Question

Simplify ${{x}^{6}}-{{y}^{6}}$.

Answer 1

Hint: In the above question, we have been given an expression to simplify, which is written as ${{x}^{6}}-{{y}^{6}}$. For this, we can write the given expression as ${{\left( {{x}^{2}} \right)}^{3}}-{{\left( {{y}^{2}} \right)}^{3}}$ which is the difference of two cubes. For simplifying it, we have to use the algebraic identity given by ${{a}^{3}}-{{b}^{3}}=\left( a-b \right)\left( {{a}^{2}}+ab+{{b}^{2}} \right)$ and put $a={{x}^{2}}$ and $b={{y}^{2}}$ into the identity so that the given expression will get simplified as $\left( {{x}^{2}}-{{y}^{2}} \right)\left( {{x}^{4}}+{{x}^{2}}{{y}^{2}}+{{y}^{4}} \right)$. Then, we can further simplify the obtained expression by applying the algebraic identity given by ${{a}^{2}}-{{b}^{2}}=\left( a+b \right)\left( a-b \right)$ so that the given expression will be simplified completely.

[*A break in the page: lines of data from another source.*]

MapMan bin: RNA processing > pre-mRNA splicing > U12-type-intron-specific minor spliceosome > splicing factor (RGH3)
Species: Zostera marina
Database: MapMan bin assignment (PLAZA 5.0)
Identifier: 16.2.4.3
Parent terms: is a RNA processing > pre-mRNA splicing > U12-type-intron-specific minor spliceosome

Genes assigned to this bin (1):
- Zosma04g15920
A KEGG organism pathway
Organism: Parvimonas micra (Prokaryotes > Bacteria > other Bacillota > Parvimonas)

Genes
* NW74_01315: tRNA-Met [K14230]
* NW74_02540: tRNA-Met [K14230]
* NW74_06310: tRNA-Met [K14230]
* dnaK (NW74_02810): molecular chaperone DnaK [K04043]
* groEL (NW74_04740): molecular chaperone GroEL [K04077; EC 5.6.1.7]

This pathway is Integrated stress response (ISR) signaling pathway - Parvimonas micra.
KEGG pathway pmic04156
Class: Cellular Processes > Cell growth and death
Protein biosynthesis > ribosome biogenesis > large ribosomal subunit (LSU) > LSU processome > 60S ribosomal subunit cytoplasmic maturation > maturation factor (NSA2)
Trifolium pratense, MapMan bin assignment (PLAZA 5.0)

Identifier: 17.1.2.2.3.3
Parent terms: is a Protein biosynthesis > ribosome biogenesis > large ribosomal subunit (LSU) > LSU processome > 60S ribosomal subunit cytoplasmic maturation

Genes assigned to this bin (3):
- TPR.G2813
- TPR.G5876
- TPR.G6300
# Pavir.1NG345600 targets

Organism: Panicum virgatum
Source: PlantRegMap

Genes with the motif in their promoter (1138):
Pavir.5NG227200, Pavir.1NG564200, Pavir.1NG422100, Pavir.J753700, Pavir.2KG212100, Pavir.4KG061400, Pavir.1KG230700, Pavir.8KG033800, Pavir.2NG240100, Pavir.1NG551000, Pavir.J286700, Pavir.6NG287600, Pavir.J324800, Pavir.J372100, Pavir.2KG463800, Pavir.9NG744300, Pavir.3KG234700, Pavir.1NG007000, Pavir.4NG279100, Pavir.6NG116100, Pavir.8KG043100, Pavir.7NG224100, Pavir.5KG491700, Pavir.4KG279400, Pavir.5NG604100,
Pavir.9NG404500, Pavir.5KG299400, Pavir.3KG314800, Pavir.2KG011300, Pavir.7NG238400, Pavir.1KG515800, Pavir.8NG182500, Pavir.J519600, Pavir.9NG036400, Pavir.4KG319400, Pavir.9NG454600, Pavir.J568200, Pavir.7NG372400, Pavir.9KG190400, Pavir.7KG297800, Pavir.1NG374000, Pavir.6KG118300, Pavir.9NG505500, Pavir.9KG148600, Pavir.9NG066500, Pavir.9NG635400, Pavir.8NG140400, Pavir.9NG773200, Pavir.1KG520700, Pavir.5KG105200,
Pavir.9NG208200, Pavir.9KG599100, Pavir.4KG173600, Pavir.1KG508100, Pavir.2NG519800, Pavir.9NG577500, Pavir.5KG195900, Pavir.9NG699400, Pavir.7NG253900, Pavir.4KG179300, Pavir.9NG521700, Pavir.3KG217600, Pavir.2KG263400, Pavir.J220400, Pavir.3NG273100, Pavir.5KG046600, Pavir.6NG321100, Pavir.7NG431900, Pavir.7NG414800, Pavir.5KG661100, Pavir.2KG021700, Pavir.4NG282500, Pavir.2KG016800, Pavir.8NG255700, Pavir.1KG556700,
Pavir.7NG306200, Pavir.1KG374200, Pavir.1KG144800, Pavir.3NG303400, Pavir.9NG707900, Pavir.8KG286900, Pavir.5KG182000, Pavir.J320400, Pavir.7NG031200, Pavir.7KG049900, Pavir.3KG253700, Pavir.9KG045900, Pavir.9NG401700, Pavir.8KG198800, Pavir.6KG248300, Pavir.7KG021300, Pavir.3NG040000, Pavir.5NG484300, Pavir.6KG256800, Pavir.1NG006100, Pavir.2NG543000, Pavir.4NG064500, Pavir.J705500, Pavir.1NG460700, Pavir.9KG000900,
Pavir.J426500, Pavir.5KG637800, Pavir.5NG208800, Pavir.2KG570900, Pavir.6KG102000, Pavir.6NG052400, Pavir.1KG186700, Pavir.4NG214600, Pavir.8KG109700, Pavir.9KG462700, Pavir.5KG118000, Pavir.3KG081100, Pavir.7KG297100, Pavir.1KG316400, Pavir.2KG314200, Pavir.6NG349300, Pavir.2NG344800, Pavir.8NG033400, Pavir.3KG477200, Pavir.5NG381200, Pavir.1KG344600, Pavir.9NG709600, Pavir.5NG188000, Pavir.4NG269000, Pavir.2KG170900,
Pavir.9NG163300, Pavir.8NG309300, Pavir.5KG126700, Pavir.1KG036400, Pavir.4NG287200, Pavir.2KG473500, Pavir.9NG665700, Pavir.7KG159600, Pavir.9NG025700, Pavir.4KG182900, Pavir.5KG324300, Pavir.1NG555200, Pavir.8KG050200, Pavir.5NG272600, Pavir.9NG632100, Pavir.9KG396600, Pavir.1KG037700, Pavir.8NG245700, Pavir.9NG801100, Pavir.1KG035200, Pavir.8KG375800, Pavir.1NG438700, Pavir.6KG370300, Pavir.1NG272900, Pavir.5NG234200,
Pavir.2KG498400, Pavir.8NG187200, Pavir.6NG365200, Pavir.8NG120500, Pavir.9KG299500, Pavir.9NG305000, Pavir.2KG116300, Pavir.7KG268800, Pavir.2NG576900, Pavir.7KG009100, Pavir.J689800, Pavir.9NG727200, Pavir.1NG181900, Pavir.9KG240900, Pavir.7NG251100, Pavir.3NG297100, Pavir.5NG079300, Pavir.7NG101400, Pavir.9KG112200, Pavir.J192400, Pavir.9KG478700, Pavir.3KG461600, Pavir.3NG026800, Pavir.9NG284800, Pavir.4NG201400,
Pavir.J261300, Pavir.6KG346900, Pavir.1KG535000, Pavir.J192900, Pavir.9KG001500, Pavir.2KG506300, Pavir.7NG435500, Pavir.3KG491300, Pavir.2KG120700, Pavir.7KG307500, Pavir.3KG165000, Pavir.8KG247800, Pavir.9NG662500, Pavir.5KG718700, Pavir.9KG080100, Pavir.3KG278500, Pavir.7KG169800, Pavir.9KG382400, Pavir.4NG141800, Pavir.7KG409800, Pavir.3KG452700, Pavir.1KG441100, Pavir.8KG232800, Pavir.3NG112500, Pavir.9NG388900,
Pavir.5NG044500, Pavir.J458500, Pavir.4NG341500, Pavir.7NG441000, Pavir.8KG160400, Pavir.1KG521800, Pavir.3KG426300, Pavir.1KG151300, Pavir.9NG399200, Pavir.4KG356200, Pavir.5NG179200, Pavir.3NG231700, Pavir.7KG238000, Pavir.9KG622000, Pavir.7NG371700, Pavir.3KG420400, Pavir.9NG189500, Pavir.J354500, Pavir.8KG016600, Pavir.4NG278800, Pavir.3KG288300, Pavir.2KG082700, Pavir.1NG057300, Pavir.9KG281900, Pavir.3KG328900,
Pavir.8KG106000, Pavir.4NG067800, Pavir.9NG345900, Pavir.7KG137800, Pavir.8KG365900, Pavir.5KG105300, Pavir.1KG382600, Pavir.3NG317500, Pavir.1KG494100, Pavir.9KG613800, Pavir.5KG508500, Pavir.2NG053100, Pavir.9NG043900, Pavir.1KG215900, Pavir.9KG112100, Pavir.1NG335500, Pavir.9KG395600, Pavir.3KG038300, Pavir.4NG112500, Pavir.9NG147600, Pavir.1KG135900, Pavir.3KG356200, Pavir.9NG832400, Pavir.5KG390100, Pavir.9NG228100,
Pavir.3NG282100, Pavir.9NG014300, Pavir.8KG332300, Pavir.9NG673900, Pavir.9NG075500, Pavir.1NG163900, Pavir.7NG414900, Pavir.7KG350900, Pavir.5KG493100, Pavir.7KG424600, Pavir.9KG260900, Pavir.3NG043900, Pavir.8NG169200, Pavir.9NG709500, Pavir.6KG375400, Pavir.9NG014400, Pavir.8NG298700, Pavir.6NG125400, Pavir.6KG130800, Pavir.2KG154500, Pavir.6NG300000, Pavir.4KG223900, Pavir.3NG080800, Pavir.5KG540100, Pavir.2NG434700,
Pavir.1KG104000, Pavir.9NG080000, Pavir.2KG503800, Pavir.5KG126800, Pavir.3KG006300, Pavir.6NG076500, Pavir.9NG783600, Pavir.6NG280900, Pavir.9NG401600, Pavir.2NG185100, Pavir.4KG260300, Pavir.1NG006200, Pavir.6KG103200, Pavir.6NG240400, Pavir.9NG361100, Pavir.4KG145400, Pavir.8NG171800, Pavir.1NG345700, Pavir.3KG310800, Pavir.2KG295000, Pavir.5NG628300, Pavir.3NG259400, Pavir.1NG543400, Pavir.4KG329100, Pavir.9NG685300,
66. Maltose trehalose isomerase, EC 5.4.99.16
   Trehalose <=> Maltose  (cytosol)

67. D-mannonate hydrolyase, EC 4.2.1.8
   D-Mannonate => 2-Dehydro-3-deoxy-D-gluconate + H2O  (cytosol)
   Genes: WP_089683337.1

68. Phosphoglycolate phosphatase, EC 3.1.3.18
   2-Phosphoglycolate + H2O => Glycolate + Phosphate  (cytosol)
   Genes: WP_089684122.1 or WP_089685098.1 or WP_089687125.1

69. Glycolate oxidase
   Glycolate + Ubiquinone-8 => Glyoxylate + Ubiquinol-8  (cytosol)
   Genes: (WP_089685724.1 and WP_089685726.1) or (WP_089685722.1 and WP_089685724.1 and WP_089685726.1)

70. Glycolate oxidase
   Glycolate + Menaquinone 8 => Glyoxylate + Menaquinol 8  (cytosol)
   Genes: (WP_089685724.1 and WP_089685726.1) or (WP_089685722.1 and WP_089685724.1 and WP_089685726.1)

71. Glycolate oxidase
   2-Demethylmenaquinone 8 + Glycolate => 2-Demethylmenaquinol 8 + Glyoxylate  (cytosol)
   Genes: (WP_089685724.1 and WP_089685726.1) or (WP_089685722.1 and WP_089685724.1 and WP_089685726.1)

72. Phosphoglucomutase, EC 5.4.2.5
   D-Glucose 1-phosphate <=> D-Glucose 6-phosphate  (cytosol)
   Genes: WP_089683276.1

73. Sucrose hydrolyzing enzyme, EC 3.2.1.48
   H2O + Sucrose => D-Fructose + D-Glucose  (cytosol)
   Genes: WP_089685182.1

74. Hexokinase (D-fructose:ATP), EC 2.7.1.4
   ATP + D-Fructose => ADP + D-Fructose 6-phosphate + H+  (cytosol)
   Genes: WP_089685076.1 or WP_089688671.1

75. Trehalose-phosphatase, EC 3.1.3.12
   H2O + Alpha,alpha'-Trehalose 6-phosphate => Phosphate + Trehalose  (cytosol)
   Genes: WP_089687204.1

76. Alpha,alpha-trehalase, EC 3.2.1.28
   H2O + Trehalose => 2 D-Glucose  (cytosol)

77. UDPglucose 4-epimerase, EC 5.1.3.2
   UDPglucose <=> UDPgalactose  (cytosol)
   Genes: WP_089688469.1

78. Uridine hydrolase, EC 3.2.2.3
   H2O + Uridine => D-Ribose + Uracil  (cytosol)
   Genes: WP_089684153.1

79. Xylose isomerase, EC 5.3.1.5
   D-Xylose <=> D-Xylulose  (cytosol)

80. Xylulokinase, EC 2.7.1.17
   ATP + D-Xylulose => ADP + H+ + D-Xylulose 5-phosphate  (cytosol)
   Genes: WP_089685084.1

81. Gamma-glutamyl-gamma aminobutyric acid dehydrogenase, EC 1.2.1.-
   Gamma-glutamyl-gamma-butyraldehyde + H2O + NADP+ <=> Gamma-glutamyl-gamma aminobutyric acid + 2 H+ + NADPH  (cytosol)
   Genes: WP_089686456.1

82. Gamma-glutamyl-gamma-aminobutyric acid hydrolase, EC 3.5.1.94
   Gamma-glutamyl-gamma aminobutyric acid + H2O => 4-Aminobutanoate + L-Glutamate  (cytosol)

83. Gamma glutamyl putrescine synthase, EC 6.3.1.11
   ATP + L-Glutamate + Putrescine => ADP + Gamma-glutamyl-putrescine + H+ + Phosphate  (cytosol)
   Genes: WP_089686457.1

84. Gamma glutamyl putrescine oxidase
   Gamma-glutamyl-putrescine + H2O + O2 => Gamma-glutamyl-gamma-butyraldehyde + Hydrogen peroxide + Ammonium  (cytosol)
   Genes: WP_089686467.1

Genes: WP_089686410.1, WP_089682171.1, WP_089682173.1, WP_089687079.1, WP_089684955.1, WP_089684153.1, WP_089682752.1, WP_089684811.1, WP_089682110.1, WP_089686832.1, WP_089683409.1, WP_089685812.1, WP_089686456.1, WP_089688230.1, WP_089689161.1, WP_089688232.1, WP_089683310.1, WP_089683788.1, WP_089684274.1, WP_089681971.1, WP_089683536.1, WP_089684470.1, WP_089685527.1, WP_089686613.1, WP_089687282.1, WP_089687331.1, WP_089688452.1, WP_089688594.1, WP_089688852.1, WP_089688860.1, WP_089685750.1, WP_089688640.1, WP_089685747.1, WP_089684151.1, WP_089682943.1, WP_089683245.1, WP_089685473.1, WP_089688392.1, WP_089688982.1, WP_089685118.1, WP_089684677.1, WP_089688070.1, WP_089687688.1, WP_089687025.1, WP_089685752.1, WP_089686467.1, WP_089686457.1, WP_089687656.1, WP_089685724.1, WP_089685726.1, WP_089685722.1, WP_089685390.1, WP_089682593.1, WP_089683328.1, WP_089688671.1, WP_089685076.1, WP_089685767.1, WP_089686823.1, WP_089684149.1, WP_089685835.1, WP_089688999.1, WP_089685691.1, WP_089683334.1, WP_089689134.1, WP_089689138.1, WP_089689137.1, WP_089683922.1, WP_089685488.1, WP_089688978.1, WP_089689136.1, WP_089685182.1, WP_089683337.1, WP_089684122.1, WP_089685098.1, WP_089687125.1, WP_089683276.1, WP_089683947.1, WP_089687204.1, WP_089682945.1, WP_089687206.1, WP_089682428.1, WP_089685770.1, WP_089686882.1, WP_089688469.1, WP_089685084.1

Subsystem: Alternate Carbon Metabolism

Complete step by step answer:
Let us write the expression given in the above question as
$\Rightarrow E={{x}^{6}}-{{y}^{6}}$
Using the properties of the exponents, we can write the above expression as
$\Rightarrow E={{\left( {{x}^{2}} \right)}^{3}}-{{\left( {{y}^{2}} \right)}^{3}}$
Now, we know the algebraic identity given by ${{a}^{3}}-{{b}^{3}}=\left( a-b \right)\left( {{a}^{2}}+ab+{{b}^{2}} \right)$. On putting $a={{x}^{2}}$ and $b={{y}^{2}}$ into this identity, we can write the above expression as
$\begin{align}
  & \Rightarrow E=\left( {{x}^{2}}-{{y}^{2}} \right)\left( {{\left( {{x}^{2}} \right)}^{2}}+{{x}^{2}}{{y}^{2}}+{{\left( {{y}^{2}} \right)}^{2}} \right) \\
 & \Rightarrow E=\left( {{x}^{2}}-{{y}^{2}} \right)\left( {{x}^{4}}+{{x}^{2}}{{y}^{2}}+{{y}^{4}} \right) \\
\end{align}$
Now, we also know the algebraic identity given by ${{a}^{2}}-{{b}^{2}}=\left( a+b \right)\left( a-b \right)$. On putting $a=x$, and $b=y$ in this identity, we will get ${{x}^{2}}-{{y}^{2}}=\left( x+y \right)\left( x-y \right)$ so that we can write the above expression as
\[\Rightarrow E=\left( x+y \right)\left( x-y \right)\left( {{x}^{4}}+{{x}^{2}}{{y}^{2}}+{{y}^{4}} \right)\]

Hence, we have finally simplified the expression given to us in the question as \[\left( x+y \right)\left( x-y \right)\left( {{x}^{4}}+{{x}^{2}}{{y}^{2}}+{{y}^{4}} \right)\].

Note: We must remember all the algebraic identities in order to solve these types of questions. For simplifying the given expression, we can also write it as ${{\left( {{x}^{3}} \right)}^{2}}-{{\left( {{y}^{3}} \right)}^{2}}$. In this case, we have to use the algebraic identity given by ${{a}^{2}}-{{b}^{2}}=\left( a+b \right)\left( a-b \right)$ to simplify it as $\left( {{x}^{3}}+{{y}^{3}} \right)\left( {{x}^{3}}-{{y}^{3}} \right)$. Then we need to use the algebraic identities ${{a}^{3}}-{{b}^{3}}=\left( a-b \right)\left( {{a}^{2}}+ab+{{b}^{2}} \right)$ and ${{a}^{3}}+{{b}^{3}}=\left( a+b \right)\left( {{a}^{2}}-ab+{{b}^{2}} \right)$ to finally obtain the simplified expression.